:: The records ::

Hirsuteine
KEGG compound C16971

Properties
- Formula: C22H26N2O3
- Exact mass: 366.1943
- Mol weight: 366.4534

Cross-references
- CAS: 35467-43-7
- PubChem: 96023457
- ChEBI: 80834
- KNApSAcK: C00025174
- NIKKAJI: J247.928A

:::

### Description of the task
The data above needs retyping. Reproduce each line exactly.

### Written response
Hirsuteine
KEGG compound C16971

Properties
- Formula: C22H26N2O3
- Exact mass: 366.1943
- Mol weight: 366.4534

Cross-references
- CAS: 35467-43-7
- PubChem: 96023457
- ChEBI: 80834
- KNApSAcK: C00025174
- NIKKAJI: J247.928A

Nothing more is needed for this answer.